The current solution to the problem lies mainly in making breaches at suitable points. This history of doing and undoing doesn’t tell us how many breaches will effectively ease the floods. The visionaries of mega dams and SEZs (special economic zones) need to remember that undoing is often far tougher than the doing. Even as these lines are being written, large populations in Bihar sit surrounded by an ‘artificial’ flood sequel, well after the floods are long gone. This is not nature gone mad, but development at its pathological worst.

Upstaged in Bihar, Laloo is now reincarnating himself as the successful CEO of the Indian Railways. It only proves that the Indian politician is now available to us in two interchangeable avatars – as a political mobilizer and manager – and for some reason the twain never meets. When based in Bihar, all that Laloo the politician gave us was a daily dose of myths and jokes. As a folk artist of considerable talent, he constantly jeered at the urban sophisticate whose motives he found highly suspect. The second target of his humour were the higher castes, an exercise that seemed to find great favour with his constituents. It took a great deal of tickling before it sunk in that Bihar was fast turning into a national joke. In the meantime, Laloo went ahead to prove his managerial mettle, redeeming his reputation and leaving Bihar to its own misery. The question however remains – if Laloo makes a comeback, will he be the same man, or will he come back as an eager manager to sort out the mess?

With Laloo missing, away on an extended lecture tour among MBA students, Bihar has lost its excuse for stagnation. Today as we all troop out of the Laloo theatre there is a general sense of brooding over the need to move ahead, though given the heavy burden of the past and a crippling sense of limitations, the will and the enthusiasm to change may take time to build up. Long back in the late 1970s when Bihar sank into its present misery, there was a great sense of urgency. A similar haste to rise may become visible sooner than we expect.

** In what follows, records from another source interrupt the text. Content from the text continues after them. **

Reaction sequence 9
(1) Oxaloacetate <=> Phosphoenolpyruvate. GTP + Oxaloacetate <=> GDP + Phosphoenolpyruvate + CO2 (R00431, EC 4.1.1.32). Catalysed by phosphoenolpyruvate carboxykinase (GTP): CP162_10030. Alternatively: ITP + Oxaloacetate <=> IDP + Phosphoenolpyruvate + CO2 (R00726, EC 4.1.1.32). Catalysed by phosphoenolpyruvate carboxykinase (GTP): CP162_10030.
(2) Phosphoenolpyruvate <=> 2-Phospho-D-glycerate. Reaction R00658 (CP162_03640), as in step 9 of reaction sequence 5.
(3) 2-Phospho-D-glycerate <=> 3-Phospho-D-glycerate. Reaction R01518 (CP162_01420), as in step 8 of reaction sequence 5.
(4) 3-Phospho-D-glycerate <=> 3-Phospho-D-glyceroyl phosphate. Reaction R01512 (pgk), as in step 7 of reaction sequence 5.
(5) 3-Phospho-D-glyceroyl phosphate <=> D-Glyceraldehyde 3-phosphate. Reaction R01061 (CP162_03540, gap), as in step 6 of reaction sequence 5.
(6) D-Glyceraldehyde 3-phosphate <=> Glycerone phosphate. Reaction R01015 (CP162_05555), as in step 5 of reaction sequence 5.
(7) Glycerone phosphate + D-Glyceraldehyde 3-phosphate <=> D-Fructose 1,6-bisphosphate. Reaction R01068 (fbaA), as in step 4 of reaction sequence 5.
(8) D-Fructose 1,6-bisphosphate <=> D-Fructose 6-phosphate. D-Fructose 1,6-bisphosphate + H2O <=> D-Fructose 6-phosphate + Orthophosphate (R00762, EC 3.1.3.11). Catalysed by fructose-1,6-bisphosphatase II: glpX (CP162_03765).

Reaction sequence 10
(1) D-Glyceraldehyde 3-phosphate + Pyruvate <=> 1-Deoxy-D-xylulose 5-phosphate. Pyruvate + D-Glyceraldehyde 3-phosphate <=> 1-Deoxy-D-xylulose 5-phosphate + CO2 (R05636, EC 2.2.1.7). Catalysed by 1-deoxy-D-xylulose-5-phosphate synthase: dxs (CP162_05070).
(2) 1-Deoxy-D-xylulose 5-phosphate <=> 2-C-Methyl-D-erythritol 4-phosphate. 2-C-Methyl-D-erythritol 4-phosphate + NADP+ <=> 1-Deoxy-D-xylulose 5-phosphate + NADPH + H+ (R05688, EC 1.1.1.267). Catalysed by 1-deoxy-D-xylulose-5-phosphate reductoisomerase: CP162_04555.
(3) 2-C-Methyl-D-erythritol 4-phosphate <=> 4-(Cytidine 5'-diphospho)-2-C-methyl-D-erythritol. 2-C-Methyl-D-erythritol 4-phosphate + CTP <=> 4-(Cytidine 5'-diphospho)-2-C-methyl-D-erythritol + Diphosphate (R05633, EC 2.7.7.60). Catalysed by 2-C-methyl-D-erythritol 4-phosphate cytidylyltransferase: CP162_09120.
(4) 4-(Cytidine 5'-diphospho)-2-C-methyl-D-erythritol <=> 2-Phospho-4-(cytidine 5'-diphospho)-2-C-methyl-D-erythritol. 4-(Cytidine 5'-diphospho)-2-C-methyl-D-erythritol + ATP <=> 2-Phospho-4-(cytidine 5'-diphospho)-2-C-methyl-D-erythritol + ADP (R05634, EC 2.7.1.148). Catalysed by 4-diphosphocytidyl-2-C-methyl-D-erythritol kinase: CP162_03490.
(5) 2-Phospho-4-(cytidine 5'-diphospho)-2-C-methyl-D-erythritol <=> 2-C-Methyl-D-erythritol 2,4-cyclodiphosphate. 2-Phospho-4-(cytidine 5'-diphospho)-2-C-methyl-D-erythritol <=> 2-C-Methyl-D-erythritol 2,4-cyclodiphosphate + CMP (R05637, EC 4.6.1.12). Catalysed by 2-C-methyl-D-erythritol 2,4-cyclodiphosphate synthase: CP162_09115.

The pathway described above: Metabolic pathways - Corynebacterium pseudotuberculosis Cp162
KEGG pathway cou01100
Class: Pathway map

Unlike Laloo, Nitish Kumar, the present incumbent is given to gravitas and has a subtler sense of humour. Unlike Laloo, he is expected to get off the stage and perform on the ground. Nitish likes the company of intellectuals and despite his empathy for the people, appears uncomfortable with the melodrama of mass politics. His political style or temperament does not fit into any standard Bihari stereotype of a politician with a shady history. Unlike his predecessor, he is also economical with myth-making. Unlike Laloo’s advocacy of the shepherd’s staff (lathi) in mass meetings, he talks about the power of the pen. Yet, like a ‘good’ politician, he too has a stock of folk wisdom. One of his favourites – Development is like a meal constantly disturbed by hordes of nagging flies. So what do you do? Do you stop eating and let yourself go hungry? ‘No,’ according to Nitish, ‘you drive away the flies with one hand and continue to eat with the other.’

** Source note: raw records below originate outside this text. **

17. beta-D-Glucose 6-phosphate ketol-isomerase, EC 5.3.1.9
   2 H+, proton + beta-D-glucose 6-phosphate <=> D-Fructose 6-phosphate  (chloroplast)
   Genes: ATYo_0_4G31890

18. L-glutamate:ferredoxin oxidoreductase (deaminating), EC 1.4.7.1
   Ammonia + alpha-Ketoglutarate, 2-Oxoglutarate + 2 H+, proton + 2 Reduced ferredoxin => H2O, water + Glutamate + 2 Oxidized ferredoxin  (chloroplast)
   Genes: ATYo_0_2G39660 or ATYo_0_5G12970 or ATYo_0_5G52280

19. adenosine-3',5'-bisphosphate 3'-phosphohydrolase, EC 3.1.3.7, 3.1.3.97
   H2O, water + Adenosine 3',5'-bisphosphate => Orthophosphate + Adenosine 5-monophosphate  (chloroplast)
   Note: Imported from aragem model, gpr from Uniprot

20. AMP,sulfite:thioredoxin-disulfide oxidoreductase (adenosine-5'-phosphosulfate-forming), EC 1.8.4.10
   Adenosine 5-monophosphate + 2 H+, proton + Sulfite + Thioredoxin disulfide => Adenosine 5-phosphosulfate + Thioredoxin  (chloroplast)
   Note: Evidence and GPR from Uniprot or BRENDA

21. O3-acetyl-L-serine:thiosulfate 2-amino-2-carboxyethyltransferase (reducing, L-cysteine-forming);, EC 2.5.1.47
   O-Acetyl-L-serine + Thiosulfate + Thioredoxin <=> Acetate + 2 H+, proton + Sulfite + Cysteine + Thioredoxin disulfide  (chloroplast)
   Genes: At2g43750

22. tRNA (N6-dimethylallyladenosine):sulfur-donor,S-adenosyl-L-methionine C2-methylthiotransferase, EC 2.8.4.3
   NADPH + 2 S-Adenosylmethionine + tRNA containing 6-isopentenyladenosine + Sulfur donor <=> NADP+ + Adenosylhomocysteine + L-Methionine + H+, proton + 5'-Deoxyadenosine + 2-Methylthio-N6-dimethylallyladenine in tRNA  (chloroplast)
   Genes: ATYo_0_4G43820

23. R10646, EC 2.8.4.3
   NADPH + S-Adenosylmethionine + tRNA containing 6-isopentenyladenosine + Sulfur donor <=> NADP+ + L-Methionine + 5'-Deoxyadenosine + 2-Thio-N6-dimethylallyladenine in tRNA  (chloroplast)
   Genes: ATYo_0_4G43820

24. R10647, EC 2.8.4.3
   S-Adenosylmethionine + 2-Thio-N6-dimethylallyladenine in tRNA <=> Adenosylhomocysteine + H+, proton + 2-Methylthio-N6-dimethylallyladenine in tRNA  (chloroplast)
   Genes: ATYo_0_4G43820

25. ATP:HCO3- phosphotransferase, EC 6.3.5.5
   Adenosine 5-triphosphate + 2 H+, proton + Bicarbonate => Adenosine 5-diphosphate + Carboxyphosphate  (chloroplast)
   Genes: ATYo_0_1G36900 or ATYo_0_3G36730

26. ADP-glucose:D-fructose 2-alpha-D-glucosyltransferase, EC 2.4.1.13
   Adenosine 5-diphosphate + H+, proton + Sucrose <=> ADP-Glucose + D-Fructose  (chloroplast)
   Genes: At5g49190
   Note: Evidence and GPR from Uniprot or BRENDA

27. ADP:D-ribose-5-phosphate adenylyltransferase, EC 2.7.7.35
   Adenosine 5-diphosphate + 3 H+, proton + D-Ribose 5-phosphate => Orthophosphate + ADP-ribose  (chloroplast)
   Note: Evidence and GPR from Uniprot or BRENDA

28. R10949, EC 6.3.5.5
   Ammonia + Carboxyphosphate => Orthophosphate + 3 H+, proton + Carbamate  (chloroplast)
   Genes: ATYo_0_1G36900 or ATYo_0_3G36730

29. adomet-dependent methyltransferase, EC 2.1.1.-
   S-Adenosylmethionine + Tetrahydropteroyltri-L-glutamate <=> Adenosylhomocysteine + H+, proton + 5-Methyltetrahydropteroyltri-L-glutamate  (chloroplast)
   Note: see doi.org/10.1074/jbc.M313250200

30. dGTP:pyruvate 2-O-phosphotransferase, EC 2.7.1.40
   Phosphoenolpyruvate + 2 H+, proton + dGDP => Pyruvate + dGTP  (chloroplast)
   Genes: (At1g32440 and At3g22960) or (At3g22960 and At5g52920)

The articles in this issue may seem like virtual walkways to numerous dead ends. To those who grew up in Bihar in the 1960s and 1970s, it remains puzzling how things could have gotten this bad. Is it entirely because of neglect or is there an element of wilfulness to Bihar’s decay?

The democratization process in Bihar has for decades teased the aspirations of the common man, releasing social energies that can lead to chaos if not channelized with due deftness. This process of social democratization is yet to translate into political practice. Instead, the political culture of Bihar has over the years created its own horrid momentum that needs to be undone without delay. In this sense the unavoidable task of any regime is to address the very praxis of everyday politics. Bihar may thus be uniquely positioned to make a seminal contribution to the political culture of the entire nation.

Once the populist political momentum of politics is restrained, Bihar can begin to properly address its impasse, hoping that new openings on various fronts will over time take it to a critical developmental threshold. This may seem cynical to some, a tall order to others, but may be the only alternative to darker forms of despair, facile euphemisms or the hasty management ‘quick fixes’.